EXERCISE DATA
------

HAT40tpp: S 3 Hydroxyacetylthio acid transport diffusion C40   periplasm | 3 Hydroxy 4 acetylthiobutanoic acid [periplasm] <-> 3 Hydroxy 4 acetylthiobutanoic acid [cytosol] | several | - | - | -
HCINNMt2rpp: 3-hydroxycinnamic acid transport via proton symport, reversible (periplasm) | 3-hydroxycinnamic acid [periplasm] + H+ [periplasm] -> 3-hydroxycinnamic acid [cytosol] + H+ [cytosol] | several | - | k141_1020_91 | -
HISabcpp: L-histidine transport via ABC system (periplasm) | ATP [cytosol] + H2O [cytosol] + L-Histidine [periplasm] -> ADP [cytosol] + H+ [cytosol] + L-Histidine [cytosol] + Phosphate [cytosol] | several | 3.6.3.21 | (k141_1084_91 and k141_960_16) or (k141_622_85 and k141_622_86) or (k141_1166_41 and k141_1166_43 and k141_830_154) or (k141_622_85 and k141_622_86 and k141_622_87 and k141_622_88) | -
HISt2rpp: L-histidine reversible transport via proton symport (periplasm) | H+ [periplasm] + L-Histidine [periplasm] -> H+ [cytosol] + L-Histidine [cytosol] | several | - | k141_776_418 | -
HOMt2pp: L-homoserineserine efflux via proton symport | H+ [periplasm] + L-Homoserine [cytosol] -> H+ [cytosol] + L-Homoserine [periplasm] | several | - | k141_622_41 or k141_776_102 | -
HPPPNt2rpp: 3-(3-hydroxyphenyl)propionate transport via proton symport, reversible (periplasm) | 3-(3-hydroxy-phenyl)propionate [periplasm] + H+ [periplasm] -> 3-(3-hydroxy-phenyl)propionate [cytosol] + H+ [cytosol] | several | - | k141_1020_91 | -
HXANt2pp: Hypoxanthine transport in via proton symport (periplasm) | H+ [periplasm] + Hypoxanthine [periplasm] -> H+ [cytosol] + Hypoxanthine [cytosol] | several | - | k141_830_138 | -
HYXNtpp: Hypoxanthine transport (periplasm) | Hypoxanthine [periplasm] <-> Hypoxanthine [cytosol] | several | - | k141_460_33 | -
ICITt4pp: Citrate transport via sodium symport  periplasm | Isocitrate [periplasm] + Sodium [periplasm] -> Isocitrate [cytosol] + Sodium [cytosol] | several | - | k141_830_118 | -
ICITt_kt: Isocitrate transport in via proton symport | H+ [periplasm] + Isocitrate [periplasm] -> H+ [cytosol] + Isocitrate [cytosol] | several | - | k141_359_159 | -
ICITtupp: Isocitrate transport periplasm | Isocitrate [periplasm] -> Isocitrate [cytosol] | several | - | k141_830_118 | -
IDONt2rpp: L-idonate transport via proton symport, reversible (periplasm) | H+ [periplasm] + L-Idonate [periplasm] -> H+ [cytosol] + L-Idonate [cytosol] | several | 3.6.3 | k141_1014_96 | -
ILEabcpp: L-isoleucine transport via ABC system (periplasm) | ATP [cytosol] + H2O [cytosol] + L-Isoleucine [periplasm] -> ADP [cytosol] + H+ [cytosol] + L-Isoleucine [cytosol] + Phosphate [cytosol] | several | - | k141_1084_91 or k141_1098_102 or (k141_1084_91 and k141_1098_102) or (k141_1166_41 and k141_1166_43 and k141_830_154) | -
ILEt2rpp: L-isoleucine reversible transport via proton symport (periplasm) | H+ [periplasm] + L-Isoleucine [periplasm] -> H+ [cytosol] + L-Isoleucine [cytosol] | several | - | k141_904_47 | -
INDOLEt2pp: Indole transport via proton symport, irreversible (periplasm) | H+ [periplasm] + Indole [periplasm] -> H+ [cytosol] + Indole [cytosol] | several | - | k141_1020_123 or (k141_1020_123 and k141_1020_124) or (k141_1020_123 and k141_359_229) or (k141_1020_123 and k141_1020_124 and k141_359_229) | -
INDOLEt2rpp: Indole transport via proton symport, reversible (periplasm) | H+ [periplasm] + Indole [periplasm] -> H+ [cytosol] + Indole [cytosol] | several | - | k141_1098_230 | -
INOSTt4pp: Na+/myo-inositol symporter (periplasm) | Myo-Inositol [periplasm] + Sodium [periplasm] -> Myo-Inositol [cytosol] + Sodium [cytosol] | several | - | k141_1062_26 | -
INSt2pp: Inosine transport in via proton symport (periplasm) | H+ [periplasm] + Inosine [periplasm] -> H+ [cytosol] + Inosine [cytosol] | several | - | k141_224_96 or k141_776_393 | -
ISETACabcpp: Isethionate transport via ABC system (periplasm) | ATP [cytosol] + H2O [cytosol] + Isethionic acid [periplasm] -> ADP [cytosol] + H+ [cytosol] + Isethionic acid [cytosol] + Phosphate [cytosol] | several | - | k141_1084_147 or k141_10_10 or k141_1139_16 or k141_776_68 | -
LALADGLUtpp: L-alanyl-D-glutamate transport in via proton symport (periplasm) | L-alanine-D-glutamate [periplasm] + H+ [periplasm] -> L-alanine-D-glutamate [cytosol] + H+ [cytosol] | several | - | k141_1020_18 or k141_776_406 or k141_776_508 | -
LALALGLUtpp: L-alanyl-L-glutamate transport in via proton symport (periplasm) | L-alanine-L-glutamate [periplasm] + H+ [periplasm] -> L-alanine-L-glutamate [cytosol] + H+ [cytosol] | several | - | k141_1020_18 or k141_776_406 or k141_776_508 | -
LCYSTabcpp: L-cysteate transport via ABC system (periplasm) | L-Cysteate [periplasm] + ATP [cytosol] + H2O [cytosol] -> L-Cysteate [cytosol] + ADP [cytosol] + H+ [cytosol] + Phosphate [cytosol] | several | - | k141_10_10 | -
L_LACt2rpp: L-lactate reversible transport via proton symport (periplasm) | H+ [periplasm] + L-Lactate [periplasm] -> H+ [cytosol] + L-Lactate [cytosol] | several | - | k141_1062_14 | -
MALDt2_2pp: D-Malate transport via proton symport (2 H) (periplasm) | 2 H+ [periplasm] + D-Malate [periplasm] -> 2 H+ [cytosol] + D-Malate [cytosol] | several | - | - | -
MALTHXabcpp: Maltohexaose transport via ABC system (periplasm) | ATP [cytosol] + H2O [cytosol] + Maltohexaose [periplasm] -> ADP [cytosol] + H+ [cytosol] + Maltohexaose [cytosol] + Phosphate [cytosol] | several | - | k141_1084_57 | -
MALTabcpp: Maltose transport via ABC system (periplasm) | ATP [cytosol] + H2O [cytosol] + Maltose [periplasm] -> ADP [cytosol] + H+ [cytosol] + Maltose [cytosol] + Phosphate [cytosol] | several | 3.6.3.19 | k141_1084_57 | -
MALt2_2pp: Malate transport via proton symport (2 H) (periplasm) | 2 H+ [periplasm] + L-Malate [periplasm] -> 2 H+ [cytosol] + L-Malate [cytosol] | several | - | k141_1084_143 | -
MALt2_3pp: Malate transport via proton symport (3 H) (periplasm) | 3 H+ [periplasm] + L-Malate [periplasm] -> 3 H+ [cytosol] + L-Malate [cytosol] | several | - | k141_1014_146 or k141_960_103 | -
MAN6Pt6_2pp: Mannose-6-phosphate transport via phosphate antiport (periplasm) | D-Mannose 6-phosphate [periplasm] + 2 Phosphate [cytosol] -> D-Mannose 6-phosphate [cytosol] + 2 Phosphate [periplasm] | several | - | k141_1084_34 | -
MCSNtpp: Cytosine transport in via proton symport  periplasm | 5-Methylcytosine [periplasm] + H+ [periplasm] -> 5-Methylcytosine [cytosol] + H+ [cytosol] | several | - | k141_776_281 | -
MEOHtrpp: Methanol reversible transport via diffusion (periplasm) | Methanol [periplasm] <-> Methanol [cytosol] | several | - | spontaneous | -
METDabcpp: D-methionine transport via ABC system (periplasm) | ATP [cytosol] + H2O [cytosol] + D-Methionine [periplasm] -> ADP [cytosol] + H+ [cytosol] + D-Methionine [cytosol] + Phosphate [cytosol] | several | - | (k141_359_314 and k141_359_315) or (k141_359_313 and k141_359_314 and k141_359_315) | -
MGt2pp: Magnesium transport in via proton symport (periplasm) | H+ [periplasm] + Magnesium [periplasm] -> H+ [cytosol] + Magnesium [cytosol] | several | - | k141_776_187 | -
MMETt2pp: S-methylmethionine permease (periplasm) | H+ [periplasm] + S-Methyl-L-methionine [periplasm] -> H+ [cytosol] + S-Methyl-L-methionine [cytosol] | several | - | k141_1098_225 | -
MSO3abcpp: Methanesulfonate transport via ABC system (periplasm) | ATP [cytosol] + H2O [cytosol] + Methanesulfonate [periplasm] -> ADP [cytosol] + H+ [cytosol] + Methanesulfonate [cytosol] + Phosphate [cytosol] | several | - | k141_10_10 or k141_1139_16 or k141_776_68 | -
M_XYLtpp: Passive diffusion | M-Xylene [periplasm] <-> M-Xylene [cytosol] | several | - | - | -
N2trpp: Nitrogen exchange, diffusion (periplasm) | Nitrogen [periplasm] <-> Nitrogen [cytosol] | several | - | - | -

------

Exactly as they appear, retype the lines from the start of the records through the line containing "HISabcpp: L-histidine transport".

HAT40tpp: S 3 Hydroxyacetylthio acid transport diffusion C40   periplasm | 3 Hydroxy 4 acetylthiobutanoic acid [periplasm] <-> 3 Hydroxy 4 acetylthiobutanoic acid [cytosol] | several | - | - | -
HCINNMt2rpp: 3-hydroxycinnamic acid transport via proton symport, reversible (periplasm) | 3-hydroxycinnamic acid [periplasm] + H+ [periplasm] -> 3-hydroxycinnamic acid [cytosol] + H+ [cytosol] | several | - | k141_1020_91 | -
HISabcpp: L-histidine transport via ABC system (periplasm) | ATP [cytosol] + H2O [cytosol] + L-Histidine [periplasm] -> ADP [cytosol] + H+ [cytosol] + L-Histidine [cytosol] + Phosphate [cytosol] | several | 3.6.3.21 | (k141_1084_91 and k141_960_16) or (k141_622_85 and k141_622_86) or (k141_1166_41 and k141_1166_43 and k141_830_154) or (k141_622_85 and k141_622_86 and k141_622_87 and k141_622_88) | -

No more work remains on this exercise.